## WORK ORDER
For the records below, print the lines from the line with "MNXR32818_i: L-glutamate:NAD+ oxidoreductase" through the line with "MNXR32635_i: L-Alanine:2-oxoglutarate aminotransferase" exactly as written; include both end lines and exclude the rest.

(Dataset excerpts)
*** Block opens ***

Path2Models BMID000000140763: Alanine, aspartate and glutamate metabolism
Organism: Salinispora arenicola (strain CNS-205)
31 reactions and 67 genes.
The model assigns no subsystems; reactions are grouped by the KEGG pathway of their KEGG reaction. Arrows are two-way because the pipeline did not curate directions.

reaction | equation | compartment | EC | gene rule | PMID
MNXR55597_i: 5-phosphoribosylamine:diphosphate phospho-alpha-D-ribosyltransferase (glutamate-amidating) | H2O + L-glutamine zwitterion + 5-phosphoribosyl diphosphate <-> diphosphate(3-) + 5-phosphonato-D-ribosylaminium(1-) + L-glutamate | intracellular | 2.4.2.14 | Sare_0163 or MetaCyc_GH66_167_MONOMER | -
MNXR33037_i: hydrogen-carbonate:L-glutamine amido-ligase (ADP-forming, carbamate-phosphorylating) | H2O + 2 ATP + L-glutamine zwitterion + bicarbonate <-> 2 H(+) + carbamoyl phosphate(2-) + 2 ADP + L-glutamate + phosphate | intracellular | 6.3.5.5 | Sare_1848 or Sare_1849 or MetaCyc_GH66_33_MONOMER or MetaCyc_GH66_805_MONOMER or MetaCyc_GH66_1877_MONOMER or MetaCyc_GH66_2720_MONOMER or MetaCyc_GH66_4824_MONOMER or MetaCyc_GH66_1876_MONOMER | -
MNXR856_i: carbamoyl-phosphate:L-aspartate carbamoyltransferase | H(+) + N-carbamoyl-L-aspartate(2-) + phosphate <-> carbamoyl phosphate(2-) + L-aspartate(1-) | intracellular | 2.1.3.2 | Sare_1846 or MetaCyc_GH66_1874_MONOMER | -
MNXR54990_i: IMP:L-aspartate ligase (GDP-forming) | H(+) + IMP(2-) + L-aspartate(1-) + GTP <-> 2 H(+) + GDP(2-) + N(6)-(1,2-dicarboxylatoethyl)-AMP(4-) + phosphate | intracellular | 6.3.4.4 | Sare_0139 or Sare_0566 or MetaCyc_GH66_143_MONOMER or MetaCyc_GH66_576_MONOMER | -
MNXR514_i: N6-(1,2-dicarboxyethyl)AMP AMP-lyase (fumarate-forming) | AMP + fumarate(2-) <-> N(6)-(1,2-dicarboxylatoethyl)-AMP(4-) | intracellular | 4.3.2.2 | Sare_0154 or Sare_2958 or MetaCyc_GH66_2993_MONOMER or MetaCyc_GH66_158_MONOMER or MetaCyc_GH66_590_MONOMER | -
MNXR33036_i: L-aspartate:L-glutamine amido-ligase (AMP-forming) | H2O + ATP + L-glutamine zwitterion + L-aspartate(1-) <-> H(+) + diphosphate(3-) + AMP + L-asparagine zwitterion + L-glutamate | intracellular | 6.3.5.4 | Sare_0860 or Sare_1618 or Sare_2728 or Sare_3283 or Sare_1946 or Sare_3220 or Sare_3391 or Sare_3392 or MetaCyc_GH66_874_MONOMER or MetaCyc_GH66_1647_MONOMER or MetaCyc_GH66_2761_MONOMER or MetaCyc_GH66_3319_MONOMER | -
MNXR842_i: L-Asparagine amidohydrolase | NH4(+) + L-aspartate(1-) <-> L-asparagine zwitterion + H2O | intracellular | 3.5.1.1, 3.5.1.38, 3.5.5.4 | Sare_1946 or Sare_3220 or Sare_0860 or Sare_1618 or Sare_2728 or Sare_3283 or MetaCyc_GH66_387_MONOMER or MetaCyc_GH66_1978_MONOMER or MetaCyc_GH66_3256_MONOMER | -
MNXR844_i: L-aspartate:ammonia ligase (AMP-forming) | H(+) + diphosphate(3-) + AMP + L-asparagine zwitterion <-> NH4(+) + ATP + L-aspartate(1-) | intracellular | 6.3.1.1, 6.3.5.4 | Sare_0860 or Sare_1618 or Sare_1946 or Sare_2728 or Sare_3220 or Sare_3283 or MetaCyc_GH66_874_MONOMER or MetaCyc_GH66_1647_MONOMER or MetaCyc_GH66_2761_MONOMER or MetaCyc_GH66_3319_MONOMER | -
MNXR863_i: L-Aspartic acid:oxygen oxidoreductase (deaminating) | H2O + dioxygen + L-aspartate(1-) <-> NH4(+) + hydrogen peroxide + oxaloacetate | intracellular | 1.4.3.15, 1.4.3.16, 1.4.3.2 | Sare_4715 | -
MNXR621_i: L-Alanine:NAD+ oxidoreductase (deaminating) | H2O + L-alanine zwitterion + NAD(+) <-> H(+) + NADH(2-) + NH4(+) + pyruvate | intracellular | 1.4.1.1 | Sare_1914 or MetaCyc_GH66_1945_MONOMER | -
MNXR4909_i: Succinate-semialdehyde:NAD+ oxidoreductase | 2 H(+) + NADH(2-) + succinate(2-) <-> 4-oxobutanoate + H2O + NAD(+) | intracellular | 1.2.1.16, 1.2.1.24 | Sare_1725 | -
MNXR31608_i: L-glutamate:NAD+ oxidoreductase (transaminating) | H(+) + NADH(2-) + 2-oxoglutarate + L-glutamine zwitterion <-> NAD(+) + 2 L-glutamate | intracellular | 1.4.1.14 | Sare_3391 or Sare_3392 or Sare_2957 or Sare_3986 or Sare_0860 or Sare_1618 or Sare_2728 or Sare_3283 or MetaCyc_GH66_3428_MONOMER | -
MNXR31609_i: L-Glutamate:NADP+ oxidoreductase (transaminating) | H(+) + 2-oxoglutarate + L-glutamine zwitterion + NADPH <-> NADP(+) + 2 L-glutamate | intracellular | 1.4.1.13 | Sare_3391 or Sare_3392 or Sare_2957 or Sare_3986 or Sare_0860 or Sare_1618 or Sare_2728 or Sare_3283 or MetaCyc_GH66_3428_MONOMER | -
MNXR32818_i: L-glutamate:NAD+ oxidoreductase (deaminating) | H2O + NAD(+) + L-glutamate <-> H(+) + NADH(2-) + NH4(+) + 2-oxoglutarate | intracellular | 1.4.1.2, 1.4.1.3, 1.4.1.4 | Sare_3986 or Sare_2957 or Sare_3391 or Sare_3392 or MetaCyc_GH66_2992_MONOMER or MetaCyc_GH66_4033_MONOMER | -
MNXR33333_i: L-Glutamate:NADP+ oxidoreductase (deaminating) | H2O + NADP(+) + L-glutamate <-> H(+) + NH4(+) + 2-oxoglutarate + NADPH | intracellular | 1.4.1.13, 1.4.1.2, 1.4.1.3, 1.4.1.4 | Sare_2957 or Sare_3391 or Sare_3392 or Sare_3986 or MetaCyc_GH66_2992_MONOMER or MetaCyc_GH66_3428_MONOMER | -
MNXR30569_i: 4-aminobutanoate:2-oxoglutarate aminotransferase | 4-oxobutanoate + L-glutamate <-> 4-aminobutanoate + 2-oxoglutarate | intracellular | 2.6.1.19 | Sare_3215 or MetaCyc_GH66_3251_MONOMER | -
MNXR31600_i: L-glutamate 1-carboxy-lyase (4-aminobutanoate-forming) | H(+) + L-glutamate <-> CO(2) + 4-aminobutanoate | intracellular | 4.1.1.15, 4.1.1.19 | Sare_2341 or MetaCyc_GH66_2373_MONOMER | -
MNXR22781_i: 4-aminobutyrate transaminase (pyruvate dependent) | 4-oxobutanoate + L-alanine zwitterion <-> 4-aminobutanoate + pyruvate | intracellular | 2.6.1.-, 2.6.1.96 | Sare_3215 | -
MNXR32635_i: L-Alanine:2-oxoglutarate aminotransferase | pyruvate + L-glutamate <-> 2-oxoglutarate + L-alanine zwitterion | intracellular | 2.6.1.2 | Sare_1914 | -
MNXR5476_i: 2-oxoglutaramate amidohydrolase | H2O + 2-oxoglutaramate <-> NH4(+) + 2-oxoglutarate | intracellular | 3.5.1.-, 3.5.1.111, 3.5.1.3, 3.5.1.36 | MetaCyc_GH66_3919_MONOMER | -
MNXR32767_i: L-Glutamate:ammonia ligase (ADP-forming) | H(+) + L-glutamine zwitterion + ADP + phosphate <-> NH4(+) + ATP + L-glutamate | intracellular | 6.3.1.2 | Sare_3568 or Sare_3584 or MetaCyc_GH66_3605_MONOMER or MetaCyc_GH66_3621_MONOMER | -
MNXR32068_i: (S)-1-pyrroline-5-carboxylate:NAD+ oxidoreductase | 2 H2O + (S)-1-pyrroline-5-carboxylate + NAD(+) <-> H(+) + NADH(2-) + L-glutamate | intracellular | 1.5.1.-, 1.5.1.12 | Sare_0915 | -
MNXR32829_i: (S)-1-pyrroline-5-carboxylate:NADP+ oxidoreductase | 2 H2O + (S)-1-pyrroline-5-carboxylate + NADP(+) <-> H(+) + NADPH + L-glutamate | intracellular | 1.5.1.12 | Sare_0915 or MetaCyc_GH66_929_MONOMER | -
MNXR37162_i: L-glutamine:D-fructose-6-phosphate isomerase (deaminating) | L-glutamine zwitterion + beta-D-fructofuranose 6-phosphate(2-) <-> 2-ammonio-2-deoxy-D-glucopyranose 6-phosphate(1-) + L-glutamate | intracellular | 2.6.1.16 | Sare_4088 or Sare_4250 or MetaCyc_GH66_4300_MONOMER or MetaCyc_GH66_4136_MONOMER | -
MNXR32746_i: L-Glutamine amidohydrolase | H2O + L-glutamine zwitterion <-> NH4(+) + L-glutamate | intracellular | 1.4.1.13, 1.4.7.1, 3.5.1.2, 3.5.1.38, 4.3.3.6, 6.3.5.4, 6.3.5.5 | Sare_3568 or Sare_3584 or MetaCyc_GH66_33_MONOMER or MetaCyc_GH66_805_MONOMER or MetaCyc_GH66_874_MONOMER or MetaCyc_GH66_1647_MONOMER or MetaCyc_GH66_1805_MONOMER or MetaCyc_GH66_1877_MONOMER or MetaCyc_GH66_1978_MONOMER or MetaCyc_GH66_2720_MONOMER or MetaCyc_GH66_3256_MONOMER or MetaCyc_GH66_3428_MONOMER or MetaCyc_GH66_4824_MONOMER or MetaCyc_GH66_1876_MONOMER or MetaCyc_GH66_2761_MONOMER or MetaCyc_GH66_3319_MONOMER or MetaCyc_GH66_3429_MONOMER | -
MNXR6370_i: Carbon-dioxide:ammonia ligase (ADP-forming,carbamate-phosphorylating) | 3 H(+) + carbamoyl phosphate(2-) + 2 ADP + phosphate <-> CO(2) + NH4(+) + H2O + 2 ATP | intracellular | 6.3.4.16 | MetaCyc_GH66_1877_MONOMER | -
MNXR574_i: L-Alanine:glyoxylate aminotransferase | pyruvate + glycine <-> L-alanine zwitterion + glyoxylate | intracellular | 2.6.1.44 | Sare_1914 | -
MNXR14595_i: L-alanine:oxaloacetate aminotransferase | pyruvate + L-aspartate(1-) <-> L-alanine zwitterion + oxaloacetate | intracellular | 2.6.1.12 | Sare_1914 | -
MNXR4910_i: Succinate-semialdehyde:NADP+ oxidoreductase | 2 H(+) + succinate(2-) + NADPH <-> 4-oxobutanoate + H2O + NADP(+) | intracellular | 1.2.1.16, 1.2.1.79 | Sare_1725 or MetaCyc_GH66_1753_MONOMER | -
MNXR783_i: L-Citrulline:L-aspartate ligase (AMP-forming) | H(+) + diphosphate(3-) + AMP + (N(omega)-L-arginino)succinate(1-) <-> L-citrulline zwitterion + ATP + L-aspartate(1-) | intracellular | 6.3.4.5 | Sare_1887 or MetaCyc_GH66_1915_MONOMER | -
MNXR782_i: 2-(Nomega-L-arginino)succinate arginine-lyase (fumarate-forming) | L-argininium(1+) + fumarate(2-) <-> (N(omega)-L-arginino)succinate(1-) | intracellular | 4.3.2.1 | Sare_1888 or MetaCyc_GH66_1916_MONOMER | -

*** Block closes ***

## OUTPUT
MNXR32818_i: L-glutamate:NAD+ oxidoreductase (deaminating) | H2O + NAD(+) + L-glutamate <-> H(+) + NADH(2-) + NH4(+) + 2-oxoglutarate | intracellular | 1.4.1.2, 1.4.1.3, 1.4.1.4 | Sare_3986 or Sare_2957 or Sare_3391 or Sare_3392 or MetaCyc_GH66_2992_MONOMER or MetaCyc_GH66_4033_MONOMER | -
MNXR33333_i: L-Glutamate:NADP+ oxidoreductase (deaminating) | H2O + NADP(+) + L-glutamate <-> H(+) + NH4(+) + 2-oxoglutarate + NADPH | intracellular | 1.4.1.13, 1.4.1.2, 1.4.1.3, 1.4.1.4 | Sare_2957 or Sare_3391 or Sare_3392 or Sare_3986 or MetaCyc_GH66_2992_MONOMER or MetaCyc_GH66_3428_MONOMER | -
MNXR30569_i: 4-aminobutanoate:2-oxoglutarate aminotransferase | 4-oxobutanoate + L-glutamate <-> 4-aminobutanoate + 2-oxoglutarate | intracellular | 2.6.1.19 | Sare_3215 or MetaCyc_GH66_3251_MONOMER | -
MNXR31600_i: L-glutamate 1-carboxy-lyase (4-aminobutanoate-forming) | H(+) + L-glutamate <-> CO(2) + 4-aminobutanoate | intracellular | 4.1.1.15, 4.1.1.19 | Sare_2341 or MetaCyc_GH66_2373_MONOMER | -
MNXR22781_i: 4-aminobutyrate transaminase (pyruvate dependent) | 4-oxobutanoate + L-alanine zwitterion <-> 4-aminobutanoate + pyruvate | intracellular | 2.6.1.-, 2.6.1.96 | Sare_3215 | -
MNXR32635_i: L-Alanine:2-oxoglutarate aminotransferase | pyruvate + L-glutamate <-> 2-oxoglutarate + L-alanine zwitterion | intracellular | 2.6.1.2 | Sare_1914 | -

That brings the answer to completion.